If you are routinely staying 50+ hours a week in the office, it’s your own fault. Most of the people I have met who work long hours are either great time-wasters or incompetent. I knew some senior VP’s who worked those hours but they are were unable to delegate so they attended a lot of worthless meetings.
Of course, I have known people who just hung around the office because they thought it looked good. I worked with one guy who worked 60-70 and he was grossly incompetent. He spent a whole week working on a PowerPoint on diversity. Seventy hours on a freaking PowerPoint!!
Spoken like a middle manager...
Sorry, but I suspect most of these employees are out at customer locations on service calls and tied to a Call Management System that assigns their workload. When your customer's equipment is down, you don't drop tools at 17:00 and expect to keep your job. You sound like a typical marketing puke -- all flash, but nowhere to be found when problems come up.

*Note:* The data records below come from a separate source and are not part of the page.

[Ornithine biosynthesis, glutamate => ornithine (module M00028, complete in this genome)]
1) L-Glutamate => N-Acetyl-L-glutamate. Acetyl-CoA + L-Glutamate <=> CoA + N-Acetyl-L-glutamate (R00259, EC 2.3.1.1). Catalysed by glutamate N-acetyltransferase / amino-acid N-acetyltransferase: argJ (DTL3_1465).
2) N-Acetyl-L-glutamate => N-Acetyl-L-glutamate 5-phosphate. ATP + N-Acetyl-L-glutamate <=> ADP + N-Acetyl-L-glutamate 5-phosphate (R02649, EC 2.7.2.8). Catalysed by acetylglutamate kinase: argB (DTL3_1464).
3) N-Acetyl-L-glutamate 5-phosphate => N-Acetyl-L-glutamate 5-semialdehyde. N-Acetyl-L-glutamate 5-semialdehyde + Orthophosphate + NADP+ <=> N-Acetyl-L-glutamate 5-phosphate + NADPH + H+ (R03443, EC 1.2.1.38). Catalysed by N-acetyl-gamma-glutamyl-phosphate reductase: argC (DTL3_1460).
4) N-Acetyl-L-glutamate 5-semialdehyde => N-Acetylornithine. N-Acetylornithine + 2-Oxoglutarate <=> N-Acetyl-L-glutamate 5-semialdehyde + L-Glutamate (R02283, EC 2.6.1.11). Catalysed by acetylornithine/N-succinyldiaminopimelate aminotransferase: argD1 (DTL3_1463), argD3 (DTL3_1853).
5) N-Acetylornithine => L-Ornithine. N-Acetylornithine + L-Glutamate <=> L-Ornithine + N-Acetyl-L-glutamate (R02282, EC 2.3.1.35). Catalysed by glutamate N-acetyltransferase / amino-acid N-acetyltransferase: argJ.

[Leucine biosynthesis, 2-oxoisovalerate => 2-oxoisocaproate (module M00432, complete in this genome)]
1) 3-Methyl-2-oxobutanoic acid + Acetyl-CoA => alpha-Isopropylmalate. alpha-Isopropylmalate + CoA <=> Acetyl-CoA + 3-Methyl-2-oxobutanoic acid + H2O (R01213, EC 2.3.3.13). Catalysed by 2-isopropylmalate synthase: leuA (DTL3_1471), DTL3_1475.
2) alpha-Isopropylmalate => (2R,3S)-3-Isopropylmalate. alpha-Isopropylmalate <=> 2-Isopropylmaleate + H2O (R03968, EC 4.2.1.33). Catalysed by 3-isopropylmalate/(R)-2-methylmalate dehydratase large subunit: leuC1 (DTL3_1458), leuC (DTL3_1472); 3-isopropylmalate/(R)-2-methylmalate dehydratase small subunit: DTL3_1457, leuD (DTL3_1473). Then: (2R,3S)-3-Isopropylmalate <=> 2-Isopropylmaleate + H2O (R04001, EC 4.2.1.33). Catalysed by 3-isopropylmalate/(R)-2-methylmalate dehydratase large subunit: leuC1, leuC; 3-isopropylmalate/(R)-2-methylmalate dehydratase small subunit: DTL3_1457, leuD.
3) (2R,3S)-3-Isopropylmalate => 4-Methyl-2-oxopentanoate. (2R,3S)-3-Isopropylmalate + NAD+ <=> (2S)-2-Isopropyl-3-oxosuccinate + NADH + H+ (R04426, EC 1.1.1.85). Catalysed by 3-isopropylmalate dehydrogenase: leuB (DTL3_1474). Then: 4-Methyl-2-oxopentanoate + CO2 <=> (2S)-2-Isopropyl-3-oxosuccinate (R01652). Non-enzymatic.

[Isoleucine biosynthesis, pyruvate => 2-oxobutanoate (module M00535, partly present)]
1) Pyruvate => (R)-2-Methylmalate. Reaction R07399. No gene of this genome is placed on this step.
2) (R)-2-Methylmalate => 2-Methylmaleate. (R)-2-Methylmalate <=> 2-Methylmaleate + H2O (R03896, EC 4.2.1.35). Catalysed by 3-isopropylmalate/(R)-2-methylmalate dehydratase large subunit: leuC1, leuC; 3-isopropylmalate/(R)-2-methylmalate dehydratase small subunit: DTL3_1457, leuD.
3) 2-Methylmaleate => D-erythro-3-Methylmalate. 2-Methylmaleate + H2O <=> D-erythro-3-Methylmalate (R03898, EC 4.2.1.35). Catalysed by 3-isopropylmalate/(R)-2-methylmalate dehydratase large subunit: leuC1, leuC; 3-isopropylmalate/(R)-2-methylmalate dehydratase small subunit: DTL3_1457, leuD.
4) D-erythro-3-Methylmalate => 2-Oxobutanoate. 2-Oxobutanoate + CO2 + NADH + H+ <=> D-erythro-3-Methylmalate + NAD+ (R00994, EC 1.1.1.85). Catalysed by 3-isopropylmalate dehydrogenase: leuB.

B.S. I have been in the corporate/financial world for over 30 years, and I have seen a tendency for employers to continually add to the workload of exempt employees...and why not, if they don’t have to pay them? I have known many people who worked extra hours because that’s what it took to do the extra work, NOT because they were incompetent, loiterers, blah, blah, blah.
It’s this kind of behavior that gives rise to law suits and unions (which I loathe). If employers want to avoid those odious outcomes, they need to be conscious of maintaining equity with their employees.
The regularly expressed attitude of “just find another job if you don’t like what’s going on” is simply not in the best interests of the employer (not to mention the employee). Historically, employees and employers take as much advantage as each other as they can get away with, and to posit that employers are always the ones with pure motives is silly. If employers aren’t proactive in maintaing a fair posture with their employees they will expose themselves to legal action, unionization, and at the very least the continued cost of turnover. I say that as a member of management, but you just gotta live in the real world.
Do you want to see my ball of string?
I wonder if you’ve worked in the computer business. I work in Silicon Valley as a design engineer. With the schedules that get imposed by the realities of this business - working longer hours comes with the territory.
You have to do more with less - this is a cut-throat business. No other industry in the world has reduced prices on a consistent basis over decades like the electronics industry. The way that has been achieved is by constant innovation and bloody hard work by ALL involved at all levels of the food chain.
I’ve had points in my career where I’ve had to work 50-60 hours a week for months at a time, and even a month or two at 90 hours a week because the “team” had to overcome technical problems. Nothing to do with ANYONE being incompetent or lazy. Hard problems that took time to solve.
So I take offense when you apply this wide-swath claim that anyone who works overtime must be incompetent or goofing off.
I think that it depends a lot on your position, the sort of business and company you're dealing with, and the sort of job you have. Your generalization may be true for many executive positions. I don't know for sure, since I'm not an executive.
I do know that long hours are quite common in the IT world. It's just a part of "the nature of the beast." In my case, I'm part of a 3 man department of network administration, and we're responsible for over 200 servers and 600+ remote locations. Since we've got these stores located all over the country, in every time zone, our "production hours" are from 7:00am until 10:00pm, Monday through Saturday. The only time we can do maintenance is between 10:00pm and 7:00am (and from 10:00pm Saturday night through 7:00am Monday). Plus we need to be able to support users during the production hours. So 50 to 60 hour weeks are quite common for us (sometimes quite a bit longer), and this has been the case since I started in the IT world back in the mid-1980s. I'm not complaining, this is the career I chose.